*Given records*.
Paper: PMC4219566
Gene lists read by software from the paper's tables and supplementary files (Rummagene). Names were converted to human gene symbols, whatever the organism studied; row order is not kept.

Column: v1.xml-TABLE_1-Gene
Genes (7): CDH1 NME1 CD44 BRMS1 GAPDH KISS1 ARHGDIB
Paper: PMC5065778
Source: Rummagene, which extracts columns of genes from supplementary tables. Genes are given as human symbols even where the study used another organism, and not in the table's order.

Column: v1.xml-TABLE_1-Rodent
Genes (7): ERCC1 ERCC2 ERCC3 ERCC4 ERCC5 ERCC6 ERCC8
Paper: PMC11214323
Gene lists read by software from the paper's tables and supplementary files (Rummagene). Names were converted to human gene symbols, whatever the organism studied; row order is not kept.

Column: main.nxml-Table_1-CAFs-related_genes
Genes (11): ANXA5, BCL2, FLT1, IFNG, MMP3, NRP1, PLAU, PTX3, SERPINF1, SLC7A5, TNF
Paper: PMC8965284
Source: Rummagene, which extracts columns of genes from supplementary tables. Genes are given as human symbols even where the study used another organism, and not in the table's order.

Column: DataSheet1.docx-1-Gene
Caption: Click here for additional data file
Genes (20): AKT1 CREBBP EGFR EP300 ESR1 HRAS HSP90AA1 IL2 JAK2 JUN MAPK1 MAPK14 MAPK3 MAPK8 PIK3CA PIK3R1 PTPN11 SRC STAT3 VEGFA
Paper: PMC10794845
Source: Rummagene, which extracts columns of genes from supplementary tables. Genes are given as human symbols even where the study used another organism, and not in the table's order.

Column: mmc5.xlsx-S8-Unnamed_3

*Task brief*. Output all of the data exactly as given.

*Solution*.
Paper: PMC4219566
Gene lists read by software from the paper's tables and supplementary files (Rummagene). Names were converted to human gene symbols, whatever the organism studied; row order is not kept.

Column: v1.xml-TABLE_1-Gene
Genes (7): CDH1 NME1 CD44 BRMS1 GAPDH KISS1 ARHGDIB
Paper: PMC5065778
Source: Rummagene, which extracts columns of genes from supplementary tables. Genes are given as human symbols even where the study used another organism, and not in the table's order.

Column: v1.xml-TABLE_1-Rodent
Genes (7): ERCC1 ERCC2 ERCC3 ERCC4 ERCC5 ERCC6 ERCC8
Paper: PMC11214323
Gene lists read by software from the paper's tables and supplementary files (Rummagene). Names were converted to human gene symbols, whatever the organism studied; row order is not kept.

Column: main.nxml-Table_1-CAFs-related_genes
Genes (11): ANXA5, BCL2, FLT1, IFNG, MMP3, NRP1, PLAU, PTX3, SERPINF1, SLC7A5, TNF
Paper: PMC8965284
Source: Rummagene, which extracts columns of genes from supplementary tables. Genes are given as human symbols even where the study used another organism, and not in the table's order.

Column: DataSheet1.docx-1-Gene
Caption: Click here for additional data file
Genes (20): AKT1 CREBBP EGFR EP300 ESR1 HRAS HSP90AA1 IL2 JAK2 JUN MAPK1 MAPK14 MAPK3 MAPK8 PIK3CA PIK3R1 PTPN11 SRC STAT3 VEGFA
Paper: PMC10794845
Source: Rummagene, which extracts columns of genes from supplementary tables. Genes are given as human symbols even where the study used another organism, and not in the table's order.

Column: mmc5.xlsx-S8-Unnamed_3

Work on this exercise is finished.